Chance auf neues Publikum
Durchaus bringt das Turnier zudem die Chance, ein neues Publikum in vielen afrikanischen oder asiatischen Staaten zu begeistern, wo die meisten Fans trotz traditionsreicher eigener Teams am liebsten Premier League oder La Liga gucken. Blamagen bei der Klub-WM könnten den Lack des europäischen Männerfußballs empfindlich ankratzen. Schon die globalen Nationenturniere mit Stars of colour wie Pelé oder Maradona dienten ab den 1960er Jahren in vielen ehemaligen Kolonialstaaten als Empowerment-Erzählung. Angesichts des aktuell massiven Glaubwürdigkeitsverlusts des sogenannten Westens ist der Nährboden für Aufbruchstimmung da.

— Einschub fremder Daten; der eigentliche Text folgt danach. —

# PMC5589904-41598 2017 11366 MOESM3 ESM.xls-HT144 shBRN2 UP AND DOWN-Symbol

Organism: Homo sapiens
Source: Enrichr library Rummagene signatures
Set type: gene sets mined from supplementary tables of open-access papers
Resource: https://rummagene.com/

Labelled up (242):
RDH10, PREP, ZNF322, TMX4, NCOA7, NPTX1, TIMM8A, SERPINA3, SOX10, LOXL3, PTGS2, KLF9, PAWR, HTRA1, CDC42EP5, ACAT2, NFIC, ATPAF1, CUEDC1, GNG7, NR4A2, CADM4, APOBEC3H, TRIB2, ARID5B,
SLC18B1, MIA, COASY, BIRC3, HPCAL1, TFPI, CD59, ERO1B, CD68, TMEM175, GMPR2, FABP7, IFRD1, KAT2B, TSPAN13, JUND, APOBEC3F, SGK1, XBP1, NCALD, PYROXD2, APOD, ROPN1, XPR1, FNBP1,
REEP6, CTSZ, CHN1, TM9SF4, THBS3, OLFML2A, IRF2BPL, DLX1, SEMA3B, IL11RA, ZCCHC17, CACNB3, BTBD2, GBP3, C1RL, ANKRD1, SPARC, TRIM8, IFITM3, CHM, SIDT2, BCHE, H2BC13, FLNB, IFIT2,
SYNM, GBP2, CEBPD, PRKAG2, RCAN1, GPR37, CARD10, ARHGEF6, TF, BSCL2, SOCS2, SHMT1, SHC1, H2AC19, ESYT2, HDHD2, H2BC5, TCF12, PRKD1, ARHGEF3, IFIT1B, ATP6V0B, FAM20A, PLAT, PTGES,
POU3F2, KLF2, HMGCS1, CPA4, CCL5, NGRN, CYBRD1, EML3, ZSWIM8, IFT38, LAMA4, RAC1, MVP, MC1R, SCRG1, TRIM9, IGFBP5, PRICKLE2, EBF3, SDC2, MTF2, ORC6, DNASE1L1, TMEM100, BACE2,
CDH19, FAM20C, ZNF689, ANKS1A, ENPP2, SQLE, ADARB1, ART3, VPS26A, LMBR1, HLA-DMB, IL15, BTBD3, ROPN1B, CD55, GPR162, TEX30, SMAGP, HAPLN1, UCK2, DHRS1, TBX2, CD99L2, ABHD17C, SLIT2,
QPRT, RHBDF1, UBAP2L, RGL1, ISG15, PLAUR, TPMT, MIS18A, LMNA, GAS7, SKP2, CDC25A, NIPAL3, IKBIP, SUMF2, CPXM2, DNAJB6, ATP13A1, GBP1, ERBB3, HLA-DQA1, IFIT1, CTSC, WARS1, APOBEC3B,
NRBP2, GADD45A, RNF150, TENT5A, PRSS33, IFFO2, FLOT2, HLA-DOA, BRIX1, ALKBH5, RPL14, NEUROG2, C1R, RHOB, EVI5L, PTPN11, SLITRK5, A2M, HLA-DMA, CEMIP, ST8SIA5, MXD4, SPP1, HLA-DQA2, IGSF3,
HBEGF, KIRREL1, H2AC18, GABARAP, MATN2, ADRB2, ST6GALNAC2, STARD13, IFITM1, TNFRSF19, MGP, FAM3C, ALDH3B1, FAM234A, TESK2, LAPTM5, APOBEC3G, FUCA1, FAM120B, IRF9, SLC35F1, PLSCR4, ST6GAL1, SNAI2, MRPS5,
CDKN1A, GPNMB, YPEL2, S100A4, MSMO1, IGFBP3, COL8A1, LYPD1, PCOLCE, OASL, CCN1, EIF5, NDRG1, FST, APOBEC3D, CORO1B, EXTL1

Study: PMC5589904
pointed-end actin filament capping
Caenorhabditis elegans, Gene Ontology annotations

The binding of a protein or protein complex to the pointed (or minus) end of an actin filament, thus preventing the addition, exchange or removal of further actin subunits.

Identifier: GO:0051694
Synonyms: minus-end actin filament capping activity; minus-end F-actin capping activity; pointed-end actin capping activity; pointed-end F-actin capping activity
Parent terms: is a actin filament capping
Aspect: biological process
Evidence codes: IDA direct assay; IEA electronic annotation

Genes annotated directly (2):
- tmd-2 (Tropomodulin): involved in, IEA
- unc-94 (Tropomodulin): involved in, IDA PMID:18984629; IEA
Apoptosis suppressors, FerrDb: gene and evidence
Organism: Homo sapiens

ADAR: GOBP: negative regulation of apoptotic process [ADAR inhibits Apoptosis; go]
PPARGC1A: GOBP: negative regulation of apoptotic process [PPARGC1A inhibits Apoptosis; go]
INSL3: GOBP: negative regulation of apoptotic process [INSL3 inhibits Apoptosis; go]
PTK2B: GOBP: negative regulation of apoptotic process [PTK2B inhibits Apoptosis; go]
FOXC1: GOBP: negative regulation of apoptotic process [FOXC1 inhibits Apoptosis; go]
CTTN: GOBP: negative regulation of apoptotic process [CTTN inhibits Apoptosis; go]
IGF1: GOBP: negative regulation of apoptotic process [IGF1 inhibits Apoptosis; go]
BNIP3: GOBP: negative regulation of apoptotic process [BNIP3 inhibits Apoptosis; go]
PRAMEF27: GOBP: negative regulation of apoptotic process [PRAMEF27 inhibits Apoptosis; go]
ASAH2: GOBP: negative regulation of apoptotic process [ASAH2 inhibits Apoptosis; go]
AMBRA1: GOBP: negative regulation of apoptotic process [AMBRA1 inhibits Apoptosis; go]
MAP2K4: GOBP: negative regulation of apoptotic process [MAP2K4 inhibits Apoptosis; go]
MAPK8: GOBP: negative regulation of apoptotic process [MAPK8 inhibits Apoptosis; go]
BCL11B: GOBP: negative regulation of apoptotic process [BCL11B inhibits Apoptosis; go]
FHL2: GOBP: negative regulation of apoptotic process [FHL2 inhibits Apoptosis; go]
CDC73: GOBP: negative regulation of apoptotic process [CDC73 inhibits Apoptosis; go]
FOXO1: GOBP: negative regulation of apoptotic process [FOXO1 inhibits Apoptosis; go]
MYDGF: GOBP: negative regulation of apoptotic process [MYDGF inhibits Apoptosis; go]
LHX4: GOBP: negative regulation of apoptotic process [LHX4 inhibits Apoptosis; go]
FATE1: GOBP: negative regulation of apoptotic process [FATE1 inhibits Apoptosis; go]
TSLP: GOBP: negative regulation of apoptotic process [TSLP inhibits Apoptosis; go]
MARCHF7: GOBP: negative regulation of apoptotic process [MARCHF7 inhibits Apoptosis; go]
SOX8: GOBP: negative regulation of apoptotic process [SOX8 inhibits Apoptosis; go]
PPIF: GOBP: negative regulation of apoptotic process [PPIF inhibits Apoptosis; go]
F2R: GOBP: negative regulation of apoptotic process [F2R inhibits Apoptosis; go]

Naiv und paternalistisch ist, andererseits, auch die Erzählung: „Warum so grummelig? Die netten Leute aus dem Globalen Süden freuen sich doch so.“ Denn die meisten Fans aus prekären Staaten feiern Spitzenfußball grundsätzlich unkritisch ab – was auch damit zusammenhängt, dass sie a) größere Sorgen haben, b) in ihren Staaten Schlimmeres gewohnt sind und c) Fußball das oft einzige Highlight im perspektivlosen Alltag ist und keine Moralerzählung. Die Kritik aus Europa an der Klub-WM – wirtschaftlich wie ökologisch – ist dringend nötig und berechtigt. Sie wird nicht eurozentrisch, nur weil sie anderswo keine Rolle spielt.
Keine echte Umverteilung
Auch ist Infantinos Turnier von echter Umverteilung weit entfernt. Das beginnt schon bei den Antrittsgeldern: Afrikanische Starter erhalten 9,55 Millionen Dollar, südamerikanische 15,21 Millionen und europäische bis zu 38,19 Millionen Dollar. Die Lücken zwischen diesen Teams werden also eher größer, statt kleiner. Und natürlich kommen die Einnahmen größtenteils – trotz eines viel beschworenen Solidaritätsfonds – nicht nationalen Ligen zugute, sondern allein den dicken Schiffen, die dort ohnehin dominieren. So dürfte die Klub-WM vielen Superligen Vorschub leisten. Zumal ihr Qualifikationsmodus ganz offensichtlich darauf abzielt, kommerziell attraktiven Klubs eine Teilnahme zu ermöglichen, statt nach jüngsten sportlichen Meriten zu gehen.
Das mutmaßliche Ergebnis: Superreichtum einzelner Großklubs wird etwas breiter über den Globus verteilt. Das ist wirklich empowernd. Aber nur ein kleines bisschen.